The Principles Applied
[98] In my respectful view, this ground of appeal fails. As I will explain, the claims of misapprehension advanced here, whether considered individually or in combination, simply do not ascend to the stringent threshold required to warrant our intervention.
[99] First, the evidence about L.S.’s Grindr profile.
[100] The reasons of the trial judge include two references to the “tribes” included in L.S.’s Grindr profile. Each refers to “twink” and another tribe with interest in older men. The profile itself was not tendered or filed as an exhibit.

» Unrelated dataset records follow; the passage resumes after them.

Carubv10007296m.g, Carubv10012692m.g, Carubv10014768m.g, Carubv10025418m.g, Carubv10014681m.g, Carubv10003332m.g, Carubv10025617m.g, Carubv10007873m.g, Carubv10021156m.g, Carubv10016908m.g, Carubv10004006m.g, Carubv10015735m.g, Carubv10002898m.g, Carubv10021944m.g, Carubv10021190m.g, Carubv10006448m.g, Carubv10016984m.g, Carubv10010175m.g, Carubv10006908m.g, Carubv10015092m.g, Carubv10019110m.g, Carubv10003683m.g, Carubv10019868m.g, Carubv10001155m.g, Carubv10017586m.g,
Carubv10008832m.g, Carubv10004191m.g, Carubv10027629m.g, Carubv10021714m.g, Carubv10012119m.g, Carubv10019079m.g, Carubv10027742m.g, Carubv10002453m.g, Carubv10025548m.g, Carubv10012727m.g, Carubv10025834m.g, Carubv10027922m.g, Carubv10000294m.g, Carubv10022302m.g, Carubv10019235m.g, Carubv10022819m.g, Carubv10007033m.g, Carubv10020547m.g, Carubv10019783m.g, Carubv10019048m.g, Carubv10018483m.g, Carubv10019664m.g, Carubv10028132m.g, Carubv10019383m.g, Carubv10012830m.g,
Carubv10011032m.g, Carubv10020631m.g, Carubv10022420m.g, Carubv10022828m.g, Carubv10006768m.g, Carubv10025255m.g, Carubv10009566m.g, Carubv10024677m.g, Carubv10005035m.g, Carubv10019841m.g, Carubv10020756m.g, Carubv10003614m.g, Carubv10005543m.g, Carubv10020721m.g, Carubv10010133m.g, Carubv10019862m.g, Carubv10012258m.g, Carubv10003813m.g, Carubv10023970m.g, Carubv10010812m.g, Carubv10006965m.g, Carubv10021873m.g, Carubv10007635m.g, Carubv10000893m.g, Carubv10026613m.g,
Carubv10024328m.g, Carubv10007836m.g, Carubv10024890m.g, Carubv10013203m.g, Carubv10005799m.g, Carubv10011950m.g, Carubv10026376m.g, Carubv10019696m.g, Carubv10024659m.g, Carubv10014378m.g, Carubv10012731m.g, Carubv10015588m.g, Carubv10007334m.g, Carubv10006658m.g, Carubv10015396m.g, Carubv10007469m.g, Carubv10003152m.g, Carubv10024973m.g, Carubv10015711m.g, Carubv10004386m.g, Carubv10027943m.g, Carubv10003673m.g, Carubv10027772m.g, Carubv10008360m.g, Carubv10024577m.g,
Carubv10026279m.g, Carubv10018874m.g, Carubv10002214m.g, Carubv10000573m.g, Carubv10006816m.g, Carubv10023129m.g, Carubv10009890m.g, Carubv10018407m.g, Carubv10007048m.g, Carubv10009869m.g, Carubv10012454m.g, Carubv10005330m.g, Carubv10025196m.g, Carubv10010791m.g, Carubv10027552m.g, Carubv10008321m.g, Carubv10010466m.g, Carubv10025920m.g, Carubv10002764m.g, Carubv10010216m.g, Carubv10009816m.g, Carubv10024678m.g, Carubv10018385m.g, Carubv10014702m.g, Carubv10009018m.g,
Carubv10014490m.g, Carubv10010431m.g, Carubv10011847m.g, Carubv10017753m.g, Carubv10020683m.g, Carubv10002051m.g, Carubv10015819m.g, Carubv10008264m.g, Carubv10015420m.g, Carubv10026986m.g, Carubv10022155m.g, Carubv10019419m.g, Carubv10020374m.g, Carubv10011065m.g, Carubv10017052m.g, Carubv10022838m.g, Carubv10000715m.g, Carubv10005849m.g, Carubv10020170m.g, Carubv10011890m.g, Carubv10006818m.g, Carubv10005502m.g, Carubv10006392m.g, Carubv10012099m.g, Carubv10003887m.g,
Carubv10026297m.g, Carubv10026590m.g, Carubv10019970m.g, Carubv10027599m.g, Carubv10005937m.g, Carubv10001116m.g, Carubv10021726m.g, Carubv10017457m.g, Carubv10017211m.g, Carubv10024693m.g, Carubv10020810m.g, Carubv10000168m.g, Carubv10027509m.g, Carubv10000321m.g, Carubv10013760m.g, Carubv10017535m.g, Carubv10012884m.g, Carubv10019459m.g, Carubv10011874m.g, Carubv10009411m.g, Carubv10012470m.g, Carubv10011579m.g, Carubv10002930m.g, Carubv10020181m.g, Carubv10016687m.g,
Carubv10001432m.g, Carubv10025204m.g, Carubv10025113m.g, Carubv10003675m.g, Carubv10013959m.g, Carubv10011995m.g, Carubv10013778m.g, Carubv10005674m.g, Carubv10015564m.g, Carubv10026936m.g, Carubv10015855m.g, Carubv10006830m.g, Carubv10007015m.g, Carubv10008275m.g, Carubv10001419m.g, Carubv10021367m.g, Carubv10018008m.g, Carubv10025703m.g, Carubv10002553m.g, Carubv10002297m.g, Carubv10007245m.g, Carubv10013841m.g, Carubv10020726m.g, Carubv10020608m.g, Carubv10028462m.g,
Carubv10005724m.g, Carubv10019093m.g, Carubv10026389m.g, Carubv10020033m.g, Carubv10012789m.g, Carubv10025265m.g, Carubv10004464m.g, Carubv10012865m.g, Carubv10019356m.g, Carubv10022457m.g, Carubv10003699m.g, Carubv10006809m.g, Carubv10028314m.g, Carubv10022077m.g, Carubv10028594m.g, Carubv10012726m.g, Carubv10008854m.g, Carubv10005456m.g, Carubv10019661m.g, Carubv10016701m.g, Carubv10016086m.g, Carubv10017364m.g, Carubv10001508m.g, Carubv10017945m.g, Carubv10012370m.g,
Carubv10004035m.g, Carubv10028186m.g, Carubv10004509m.g, Carubv10021169m.g, Carubv10015865m.g, Carubv10012014m.g, Carubv10008253m.g, Carubv10025632m.g, Carubv10011993m.g, Carubv10014784m.g, Carubv10015350m.g, Carubv10009851m.g, Carubv10003437m.g, Carubv10019286m.g, Carubv10006147m.g, Carubv10000479m.g, Carubv10004198m.g, Carubv10003422m.g, Carubv10006810m.g, Carubv10012847m.g, Carubv10002517m.g, Carubv10007214m.g, Carubv10006986m.g, Carubv10017069m.g, Carubv10006700m.g,
Carubv10001665m.g, Carubv10013272m.g, Carubv10011901m.g, Carubv10015752m.g, Carubv10003912m.g, Carubv10017717m.g, Carubv10007727m.g, Carubv10000787m.g, Carubv10014225m.g, Carubv10003519m.g, Carubv10012693m.g, Carubv10000002m.g, Carubv10011374m.g, Carubv10001456m.g, Carubv10003150m.g, Carubv10003000m.g, Carubv10006886m.g, Carubv10000951m.g, Carubv10027533m.g, Carubv10003051m.g, Carubv10026965m.g, Carubv10000237m.g, Carubv10014214m.g, Carubv10003795m.g, Carubv10010854m.g,
Carubv10026392m.g, Carubv10025554m.g, Carubv10002598m.g, Carubv10014142m.g, Carubv10026383m.g, Carubv10017201m.g, Carubv10014609m.g, Carubv10022493m.g, Carubv10003931m.g, Carubv10027417m.g, Carubv10004491m.g, Carubv10001149m.g, Carubv10025749m.g, Carubv10011912m.g, Carubv10021852m.g, Carubv10007176m.g, Carubv10005242m.g, Carubv10025061m.g, Carubv10023099m.g, Carubv10026262m.g, Carubv10012779m.g, Carubv10003392m.g, Carubv10022810m.g, Carubv10005788m.g, Carubv10015448m.g,
Carubv10025626m.g, Carubv10018566m.g, Carubv10011839m.g, Carubv10003457m.g, Carubv10024849m.g, Carubv10009323m.g, Carubv10015535m.g, Carubv10009421m.g, Carubv10004375m.g, Carubv10006396m.g, Carubv10003460m.g, Carubv10023371m.g, Carubv10009435m.g, Carubv10025137m.g, Carubv10025309m.g, Carubv10011186m.g, Carubv10026209m.g, Carubv10022666m.g, Carubv10012486m.g, Carubv10012446m.g, Carubv10024178m.g, Carubv10001403m.g, Carubv10016512m.g, Carubv10010081m.g, Carubv10003213m.g,
Carubv10019597m.g, Carubv10021128m.g, Carubv10002414m.g, Carubv10008525m.g, Carubv10006790m.g, Carubv10000628m.g, Carubv10012217m.g, Carubv10014989m.g, Carubv10007173m.g, Carubv10027442m.g, Carubv10025668m.g, Carubv10018454m.g, Carubv10017716m.g, Carubv10027292m.g, Carubv10012421m.g, Carubv10023005m.g, Carubv10019195m.g, Carubv10013865m.g, Carubv10004661m.g, Carubv10002994m.g, Carubv10001599m.g, Carubv10014716m.g, Carubv10027360m.g, Carubv10008575m.g, Carubv10019094m.g,
Carubv10009385m.g, Carubv10027727m.g, Carubv10005145m.g, Carubv10004459m.g, Carubv10011041m.g, Carubv10026456m.g, Carubv10026587m.g, Carubv10007782m.g, Carubv10001412m.g, Carubv10007476m.g, Carubv10006921m.g, Carubv10013977m.g, Carubv10025981m.g, Carubv10006862m.g, Carubv10003827m.g, Carubv10002518m.g, Carubv10028667m.g, Carubv10019169m.g, Carubv10004025m.g, Carubv10012385m.g, Carubv10003561m.g, Carubv10011519m.g, Carubv10024644m.g, Carubv10011992m.g, Carubv10027985m.g,
Carubv10024523m.g, Carubv10021495m.g, Carubv10012457m.g, Carubv10014751m.g, Carubv10017835m.g, Carubv10002985m.g, Carubv10011261m.g, Carubv10010584m.g, Carubv10009120m.g, Carubv10024899m.g, Carubv10023608m.g, Carubv10005351m.g, Carubv10019902m.g, Carubv10002816m.g, Carubv10023695m.g, Carubv10024531m.g, Carubv10018412m.g, Carubv10011825m.g, Carubv10021546m.g, Carubv10017372m.g, Carubv10003725m.g, Carubv10019567m.g, Carubv10027364m.g, Carubv10020490m.g, Carubv10010493m.g,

[101] The initial reference to “another tribe, being older men” appears under the heading “Background”. This is a narrative part of the judgment. It informs no part of the reasoning process leading to conviction. The second reference is contained in a summary of the appellant’s testimony at trial, recounting the factors upon which the appellant relied on to found his belief that L.S. was 18. The reference is faithful to the appellant’s testimony that the designation of a “tribe” reflected the account holder’s sexual preferences, “things that you’re interested in.”
[102] To the extent that the submission about misapprehension of evidence is grounded on a mistake about the substance of this evidence, the argument fails.
[103] Nor am I persuaded that the omission of references to the acceptance by others of L.S.’s representations that he was 18, or that he had used fake identification in the past, contaminated the judge’s conclusion that the appellant failed to take all reasonable steps to ascertain L.S.’s true age.
[104] The evidence was of doubtful admissibility – at least to the extent that it consisted of a witness reporting what others had said about acceptance of L.S.’s age-related representations as evidence of actual acceptance, or L.S.’s possession or use of false identification. It would appear to offend the hearsay rule and fall well short of admission by exception. Even received as non-hearsay, there was no evidence that it formed part of the appellant’s consideration. Similar admissibility concerns emerged when L.S. was asked in cross-examination whether others accepted that he was 18. That they did so was scarcely something about which he could testify, all the more so when the circumstances of such acceptance were not disclosed.
Disposition
[105] For these reasons, I would dismiss the appeal.
Released: “MJF” August 24, 2021 “David Watt J.A.” “I agree. Fairburn J.A.” “I agree. Grant Huscroft J.A.”